Aunque quizás Évole no supiera en realidad hasta qué punto estaba dejando de ser el
periodista al que un sector amplísimo respetaba.
2.- El difícil acceso a la información que debiera ser pública constituye un mal de nuestro
entramado político, tan inmaduro todavía, pero la mejor manera de denunciarlo no es caer en
el método del engaño, sino con investigaciones profesionales y denuncias sensatas.
3.- La tesis de que se puede manipular con facilidad desde un medio informativo (caso de que
se quisiera demostrar eso en el programa) vendría a demostrar lo contrario de lo que
pretende.
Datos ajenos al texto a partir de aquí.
spermidine transport via ABC system | ATP [cytosol] + H2O [cytosol] + Spermidine [extracellular space] → H+ [cytosol] + ADP [cytosol] + Phosphate [cytosol] + Spermidine [cytosol] | several | 3.6.3.31 | Psychrobacter_sp._S18_bc14__testmultiplegenomes.RAST.CDS.2724 or Psychrobacter_sp._S18_bc14__testmultiplegenomes.RAST.CDS.1869 or Psychrobacter_sp._S18_bc14__testmultiplegenomes.RAST.CDS.2726 or Psychrobacter_sp._S18_bc14__testmultiplegenomes.RAST.CDS.2725 | -
spermidine transport in via proton antiport | H+ [extracellular space] + Spermidine [cytosol] ⇌ H+ [cytosol] + Spermidine [extracellular space] | several | - | unknown gene | -
Na plus malate symporter | L-Malate [extracellular space] + Sodium [extracellular space] ⇌ L-Malate [cytosol] + Sodium [cytosol] | several | - | Psychrobacter_sp._S18_bc14__testmultiplegenomes.RAST.CDS.1677 or Psychrobacter_sp._S18_bc14__testmultiplegenomes.RAST.CDS.1676 | -
Maltose permease MAL31 | H+ [cytosol] + L-Malate [cytosol] → H+ [extracellular space] + L-Malate [extracellular space] | several | 2.A.56.-.- | Psychrobacter_sp._S18_bc14__testmultiplegenomes.RAST.CDS.1676 or Psychrobacter_sp._S18_bc14__testmultiplegenomes.RAST.CDS.1677 | -
Copper transporting ATPase | ATP [cytosol] + H2O [cytosol] + Copper [cytosol] → H+ [cytosol] + ADP [cytosol] + Phosphate [cytosol] + Copper [extracellular space] | several | 3.6.3.-, 3.6.3.4, 3.A.3.-.- | Psychrobacter_sp._S18_bc14__testmultiplegenomes.RAST.CDS.3598 or Psychrobacter_sp._S18_bc14__testmultiplegenomes.RAST.CDS.3405 or Psychrobacter_sp._S18_bc14__testmultiplegenomes.RAST.CDS.3599 or Psychrobacter_sp._S18_bc14__testmultiplegenomes.RAST.CDS.3404 or Psychrobacter_sp._S18_bc14__testmultiplegenomes.RAST.CDS.3341 or Psychrobacter_sp._S18_bc14__testmultiplegenomes.RAST.CDS.3339 or Psychrobacter_sp._S18_bc14__testmultiplegenomes.RAST.CDS.1231 or Psychrobacter_sp._S18_bc14__testmultiplegenomes.RAST.CDS.1471 or Psychrobacter_sp._S18_bc14__testmultiplegenomes.RAST.CDS.3340 | -
Copper transport via ABC system | ATP [cytosol] + H2O [cytosol] + Copper [extracellular space] → H+ [cytosol] + ADP [cytosol] + Phosphate [cytosol] + Copper [cytosol] | several | - | Psychrobacter_sp._S18_bc14__testmultiplegenomes.RAST.CDS.1471 or Psychrobacter_sp._S18_bc14__testmultiplegenomes.RAST.CDS.3340 or Psychrobacter_sp._S18_bc14__testmultiplegenomes.RAST.CDS.1231 or Psychrobacter_sp._S18_bc14__testmultiplegenomes.RAST.CDS.3339 or Psychrobacter_sp._S18_bc14__testmultiplegenomes.RAST.CDS.3404 or Psychrobacter_sp._S18_bc14__testmultiplegenomes.RAST.CDS.3341 or Psychrobacter_sp._S18_bc14__testmultiplegenomes.RAST.CDS.3598 or Psychrobacter_sp._S18_bc14__testmultiplegenomes.RAST.CDS.3599 or Psychrobacter_sp._S18_bc14__testmultiplegenomes.RAST.CDS.3405 | -
TRANS RXN 141ce | Magnesium [cytosol] ⇌ Magnesium [extracellular space] | several | 1.A.35.-.- | Psychrobacter_sp._S18_bc14__testmultiplegenomes.RAST.CDS.1411 or Psychrobacter_sp._S18_bc14__testmultiplegenomes.RAST.CDS.1410 | -
Mg2 plus importing ATPase | ATP [cytosol] + H2O [cytosol] + Magnesium [extracellular space] → H+ [cytosol] + ADP [cytosol] + Phosphate [cytosol] + Magnesium [cytosol] | several | 3.6.3.2, 7.2.2.m | unknown gene | -

Subsystem: Transport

La mentira solo funciona si está rodeada de verdad. Gran parte del público se creyó
la patraña de Évole precisamente porque creía en Évole y porque suele creerse los
documentales informativos de televisión. Y eso no implicaba un problema de credibilidad. Tal
vez sólo de credulidad, que quizá se transforme ahora en un problema de credibilidad.
La gente da por bueno lo que le cuentan los periodistas, sobre todo si la información y la
opinión van por caminos claros y diferentes. Aprovecharse de ello con fines comerciales para
hacer una broma es legítimo, forma parte del espectáculo. Nada que objetar. Pero no es
periodismo. El periodismo sostenido por unos pilares éticos se basa en la premisa de que el
lector tiene derecho a saber desde el principio en qué registro se le cuentan las cosas.